Usually when I talk about analytics for publishers, I take the long view on data because, in publishing, momentum over time is what defines us.
I have talked about this many times before. The way to measure success for a publisher is not to look at when people do specific things, but how they interact in general. We want to measure loyalty and persistence, rather than individual actions. And the way we can measure this is via several high-end forms of analytics, like scored analytics, behavioral analytics, learning analytics and machine learning. All of which I quickly summarized here.
But there are still a number of highly noticeable actions that can really help you understand why your audience do what they do. A type of super-KPIs(key performance indicators), where our readers are directly telling us why there are here.
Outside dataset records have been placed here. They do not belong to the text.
Organism: Rattus norvegicus
Source: PathWhiz, Enrichment Map gene sets
Note: members projected from human orthologs

Genes (19):
- Sc5d (sterol-C5-desaturase)
- Cyp51 (cytochrome P450, family 51)
- Lipa (lipase A, lysosomal acid type)
- Pmvk (phosphomevalonate kinase)
- Ggps1 (geranylgeranyl diphosphate synthase 1)
- Ebp (EBP, cholestenol delta-isomerase)
- Hsd17b7 (hydroxysteroid (17-beta) dehydrogenase 7)
- Dhcr24 (24-dehydrocholesterol reductase)
- Sqle (squalene epoxidase)
- Lss (lanosterol synthase)
- Soat1 (sterol O-acyltransferase 1)
- Hmgcr (3-hydroxy-3-methylglutaryl-CoA reductase)
- Fdft1 (farnesyl diphosphate farnesyl transferase 1)
- Idi1 (isopentenyl-diphosphate delta isomerase 1)
- Mvd (mevalonate diphosphate decarboxylase)
- Fdps (farnesyl diphosphate synthase)
- Acat2 (acetyl-CoA acetyltransferase 2)
- Tm7sf2 (transmembrane 7 superfamily member 2)
- Msmo1 (methylsterol monooxygenase 1)

Pathway: Lysosomal Acid Lipase Deficiency (Wolman Disease)
Identifier: PW000099
Organism: Homo sapiens
Source: ChEA3 tissue library, pancreas
Content: genes co-expressed with the factor in samples of this tissue

Co-expressed genes (300):
CTXN2, C11orf71, SPCS2, HARBI1, EMC7, ROM1, DHRS12, PHYH, LRRC37A7P, GABARAP, PUS3, SDHAF2, TMEM186, GPR19, HIRIP3, MEIG1, RXYLT1, COPZ1, TMBIM4, SPRYD7, NUDT7, GLOD4, TMEM17, ETFRF1, RXRG,
SAP18, RNLS, ARL3, CDADC1, PMVK, RP11-555K12.1, TATDN3, KBTBD3, RHCE, SERP2, ZC2HC1C, IMMP1L, SMIM10L1, NDUFAF1, TM2D3, KRT222, MED4, DMRTC1B, ALKBH3, TMEM208, BTG3, CRADD, SELENOF, HDDC3, STK33P1,
MEAF6, MTHFS, HPCA, C16orf46, COX4I1, MYOZ1, LYSMD2, FGF9, ELP4, FFAR4, SCP2, GOLT1A, CTBS, LCMT1, SMCO4, TMEM126A, TRAPPC3, AC020983.5, DNAAF6, LYSET, TMCO1, SCGB2A1, MISO1, EAPP, PPCS,
TIMM22, CNMD, GNG10, WBP4, RP3-461F17.1, XX-CR54.1, COX16, WASHC3, TMEM35B, VAMP4, TIMM9, MDP1, COMMD9, CIMAP1C, DHRS7, SKIC8, C11orf58, EEF1B2P1, IFTAP, SUSD4, ATP5MC2, PON3, UQCC6, CISD1, SRP14,
RP11-697E2.12, SRSF8, CWC15, LSM10, BCAS2, ATP5MG, RP11-462D18.2, COMMD3, SLC25A14, ANAPC16, GNG4, DEUP1, ORMDL2, GABARAPL2, PTS, ISCA2, TRAPPC4, SNAPC5, TMEM9B, VPS29, SFTPD, PARK7, PRPF18, C1orf50, RIMKLA,
THYN1, BCL2L10, C10orf143, SPESP1, ARL14EP, RPP38, NDUFA12, CMAS, SLC35G2, KTI12, ZNF32, MAGOH, MTERF2, IFT43, ZNF691, CCDC181, MISFA, C10orf95, LAMTOR5, WDR25, REEP5, RP11-179H18.5, CENPS, RALYL, TSGA13,
BORCS7, CNRIP1, SERGEF, C1D, RP4-657E11.10, GFRAL, NDUFC2, AC007906.1, CFAP68, VKORC1, IER3IP1, ESD, TMEM179B, RP1-128M12.3, TM2D1, MRPL46, PEBP1, CABCOCO1, SVBP, NSMCE3, NDUFB8, KICS2, GLT8D2, MANSC4, ST20,
ISCU, ACYP1, GGPS1, MED11, PEX7, ATF1, C11orf52, PIGBOS1, MICOS10, ACTR10, PRMT6, MTIF3, COX14, NUDC, DERL2, RTBDN, NSMCE1, COQ10A, NKAIN1, NTPCR, KRT18P59, RABIF, IFI27L1, SDHC, IQCK,
CDIP1, SAT2, MRPL24, AKTIP, TMEM126B, RPL13AP23, PPP1R1A, PDE6C, RP11-204M4.2, NSL1, SLC25A21, RPS26P13, RPL35AP3, AC004754.3, ACADM, EEF1AKMT1, SCCPDH, CRYL1, TDRD9, CDIPTOSP, KLHDC9, CDNF, LYRM1, AC068044.1, ALG5,
UFC1, TMEM258, MORN4, MTRES1, ZCWPW2, RP11-529A4.7, SNRPN, YIPF1, TMEM59, TCEAL1, TSR2, C1orf122, TAT, NDUFAB1, MRPS31, RP11-111F5.5, DNASE2B, GON7, CIMIP6, IFT25, WASHC2EP, ZP1, CFAP300, RIIAD1, PFDN2,
CHMP4A, MRPS14, RP11-111F5.2, UBE2D1, CUTC, MRPL57, SLC36A4, RPA2, LRRTM3, DPY19L2P4, CMB9-22P13.1, TCEAL6, COMMD6, FKBP2, TIGD7, SNRNP35, RPL13AP17, RPL32P29, POP5, BLOC1S1, RPL36AL, C1QTNF9B, STX8, SNRNP27, HAX1,
EMC9, ZNF962P, FBXO8, FDX1, PEX11B, RP4-675G8.3, SARNP, OR7E47P, POMP, UNC50, PKD2L2, EID1, PFDN5, RP11-218F4.2, EFCAB7, SMIM2, SNAPIN, MRLN, DPCD, NPC2, NAAA, ELAVL4, NENF, POLR3GL, RP11-231P20.2

Transcription factor: CENPBD1 (CENPB DNA-binding domain containing 1, pseudogene)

So, let's talk about this, because it's something that most publishers miss.
Imagine if there was one single indicator that would magically define exactly why a person is interested in your site.
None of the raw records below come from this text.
ZNF230 (zinc finger protein 230)
Homo sapiens, ChEA3, GTEx co-expression library

Content: the 300 genes whose expression follows the factor's most closely across GTEx samples

Co-expressed genes (300):
ARL11, EVI2B, ST20, VIM-AS1, GPR141, RGS18, TLR1, TLR8, PLXNC1, AP5B1, NCF2, FPR2, AQP9, IL18RAP, CYB5R4, FCGR2A, IGSF6, KIAA0825, TLR6, NAIP, HCG27, CARD8-AS1, IL17RA, TNFRSF10C, SIRPB2,
PIK3CG, RASGRP4, SLC22A4, C16orf54, RGS19, DOK3, ADGRE2, P2RY13, CLEC4A, LILRB3, NLRC4, FGR, CD53, GAPT, RIPOR2, NCF4, CKLF, CSF2RA, FPR1, UBR5-DT, NLRP12, TREML2, C5AR2, CLEC4E, LILRA6,
LILRA2, MAPK14, CSF3R, H3-3A, IL10RB, RNF149, BIN2, BST1, APOBEC3A, TPK1, HRH2, MEFV, C19orf38, GCA, ZBTB34, NMI, UBXN2B, NHSL2, SIRPB1, SIGLEC9, DHRS13, CXCR2, PGS1, SELPLG, HCK,
PEAK3, KCNE1, ARHGDIB, MSL3, S1PR4, SLC12A9, SELL, TASL, LAT2, ZDHHC18, RARA-AS1, GPR65, LYN, NFAM1, TLR5, LINC00528, CSF2RB, PELATON, CLEC4D, SRGN, SIGLEC5, TNFSF13B, APBB1IP, PYGL, FRAT2,
QTGAL, LY96, NFE2, MYD88, CEACAM4, SLA, PIRAT1, CPPED1, CXCR1, KCNH7, NFE4, LCP1, GMFG, PPP1R3D, IFITM2, TIPE2, RP2, FUT7, ALOX5AP, TBXAS1, LINC01270, ICAM3, CD300LF, MNDA, C3orf62,
B9D2, LINC01410, PIK3CD-AS1, ALPK1, XPO6, PTAFR, VNN2, GPSM3, SNX20, GLT1D1, ST8SIA4, FCGR1BP, RGL4, ARSG, FRAT1, VAV1, ALOX5, CR1, FAM157A, TMEM71, TLR9, ZNF746, LRRC25, MSRB1, GMIP,
TRIM21, ABTB1, LINC00243, FCER1G, TLR2, SAMSN1, FGD3, SMAP2, S100Z, CTBS, ITGAM, LINC01271, GIMAP2, MXD3, REM2, NCF1C, VSIR, LINC01506, RNF24, TMEM260, ARRB2, CAP1, SCLT1, IRF2, SPI1,
NME8, ADGRG3, OSCAR, NCF4-AS1, C3orf86P, PHF21A, C1orf162, LINC00937, NCF1B, USP15, MYO1F, CIDEB, ADAM8, USB1, PLBD1, FAM151B, FYB1, JAML, AOAH-IT1, PROK2, TRIM25, CXorf38, PPM1M, TAS2R40, PSTPIP1,
TYROBP, CRLF3, LILRA5, LAPTM5, ZNF319, FFAR2, IRAK3, RNASEL, ARHGAP25, WAS, SIGLEC14, NRBF2, CYTH4, KCNE3, CEACAM21, PTPRC, ZNF467, FADD, XKR8, LITAF, LILRA1, VASP, MILR1, NSUN3, SP110,
RHOG, HCLS1, JAK3, MCEMP1, GRK6, HBB, TLR4, MKNK1-AS1, TREML3P, ALPL, MCTP2, RIN3, PIK3CD, CYBC1, MOB3A, LINC02285, RPS6KA1, APAF1, CGAS, TNFSF8, BMX, DOK1, SIGLEC7, PIGB, RAC2,
SOWAHD, CCNJL, SHKBP1, DPEP2, GPR132, SUPT4H1, TSEN34, CFP, FLOT2, ARHGAP9, HAUS4, FCGR3B, ADGRE3, AGTRAP, CWF19L1, IL18R1, NCF1, SLC31A2, CLEC12A, CSGALNACT2, STX11, CCNDBP1, RAB43, CST7, CCR2,
STK17B, HK3, CEACAM3, ZNF586, TUBB1, LINC01907, APOBR, PSMB8-AS1, SECTM1, ARHGAP30, IMPDH1, SPATA1, IFNAR2, TREM1, PILRA, FCGR1A, LUCAT1, ARID3A, COP1, VNN3P, CEP19, COTL1, DCP2, THEMIS2, CSNK1A1L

Looking at things like pageviews doesn't answer that, because a pageview does not imply an intent. And depending on where it came from, it might not mean anything at all.
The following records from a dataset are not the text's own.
Organism: Mus musculus
Source: Enrichr library MGI Mammalian Phenotype 2017
Set type: genes associated with a phenotype

Genes (61):
- Als2 (alsin Rho guanine nucleotide exchange factor)
- Atp1a2 (ATPase, Na+/K+ transporting, alpha 2 polypeptide)
- Cacna1a (calcium channel, voltage-dependent, P/Q type, alpha 1A subunit)
- Cacna1d (calcium channel, voltage-dependent, L type, alpha 1D subunit)
- Cacna1g (calcium channel, voltage-dependent, T type, alpha 1G subunit)
- Cd86 (CD86 antigen)
- Chrna3 (cholinergic receptor, nicotinic, alpha polypeptide 3)
- Cngb1 (cyclic nucleotide gated channel beta 1)
- Cntnap1 (contactin associated protein-like 1)
- Fgd4 (FYVE, RhoGEF and PH domain containing 4)
- Fig4 (FIG4 phosphoinositide 5-phosphatase)
- Gabbr1 (gamma-aminobutyric acid type B receptor subunit 1)
- Gabrb3 (GABRB3, gamma-aminobutyric acid type A receptor subunit beta 3)
- Gdap1 (ganglioside-induced differentiation-associated-protein 1)
- Gjd2 (gap junction protein, delta 2)
- Gria4 (glutamate receptor, ionotropic, AMPA4 (alpha 4))
- Grid2 (glutamate receptor, ionotropic, delta 2)
- Hcn1 (hyperpolarization activated cyclic nucleotide gated potassium channel 1)
- Hcn2 (hyperpolarization-activated, cyclic nucleotide-gated K+ 2)
- Hcn3 (hyperpolarization-activated, cyclic nucleotide-gated K+ 3)
- Hspg2 (perlecan (heparan sulfate proteoglycan 2))
- Il6st (interleukin 6 signal transducer)
- Kcna1 (potassium voltage-gated channel, shaker-related subfamily, member 1)
- Kcna2 (potassium voltage-gated channel, shaker-related subfamily, member 2)
- Kcnab1 (potassium voltage-gated channel, shaker-related subfamily, beta member 1)
- Kcnc2 (potassium voltage gated channel, Shaw-related subfamily, member 2)
- Kcne3 (potassium voltage-gated channel, Isk-related subfamily, gene 3)
- Kcnj11 (potassium inwardly rectifying channel, subfamily J, member 11)
- Kcnk3 (potassium channel, subfamily K, member 3)
- Kcnk9 (potassium channel, subfamily K, member 9)
- Kcnma1 (potassium large conductance calcium-activated channel, subfamily M, alpha member 1)
- Kcnmb4 (potassium large conductance calcium-activated channel, subfamily M, beta member 4)
- Kcnn2 (potassium intermediate/small conductance calcium-activated channel, subfamily N, member 2)
- Kcnn3 (potassium intermediate/small conductance calcium-activated channel, subfamily N, member 3)
- Kctd12 (potassium channel tetramerisation domain containing 12)
- Kit (Kit proto-oncogene receptor tyrosine kinase)
- Lpin1 (lipin 1)
- Lrrk2 (leucine-rich repeat kinase 2)
- Mecp2 (methyl CpG binding protein 2)
- Nefm (neurofilament, medium polypeptide)
- Nf2 (neurofibromin 2)
- Park7 (Parkinson disease (autosomal recessive, early onset) 7)
- Pax8 (paired box 8)
- Pdc (phosducin)
- Pde10a (phosphodiesterase 10A)
- Phyh (phytanoyl-CoA hydroxylase)
- Mbp (myelin basic protein)
- Prx (periaxin)
- Pmp22 (peripheral myelin protein 22)
- Rgs14 (regulator of G-protein signaling 14)
- S1pr2 (sphingosine-1-phosphate receptor 2)
- Sbf2 (SET binding factor 2)
- Scn10a (sodium channel, voltage-gated, type X, alpha)
- Scn11a (sodium channel, voltage-gated, type XI, alpha)
- Scn1a (sodium channel, voltage-gated, type I, alpha)
- Scn1b (sodium channel, voltage-gated, type I, beta)
- Scn9a (sodium channel, voltage-gated, type IX, alpha)
- Slc12a5 (solute carrier family 12, member 5)
- Slc6a3 (solute carrier family 6 (neurotransmitter transporter, dopamine), member 3)
- Slc6a4 (solute carrier family 6 (neurotransmitter transporter, serotonin), member 4)
- Trpv1 (transient receptor potential cation channel, subfamily V, member 1)

Gene list: MP:0005402 abnormal action potential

For instance, most of the audience you get via Facebook means absolutely nothing, because often they don't even remember where they went.
But something extraordinary happens if you can link a specific pageview to a specific high-level of value.
For instance, the page that people see just after they sign up for a free trial tells you so much about what that specific person is interested in. In fact, that one action tells you more than any standard dashboard filled with data, because it informs you about that person's direct intent.
For instance, on this site, this is one of the ways I look for indications of value. Let me show you how.
There is a big difference between how people behave when they are subscribing to something and when they are merely signing up for a free trial.
Signing up for a subscription is a decision that most people only make when you have proven your value, which I talked about in my last article.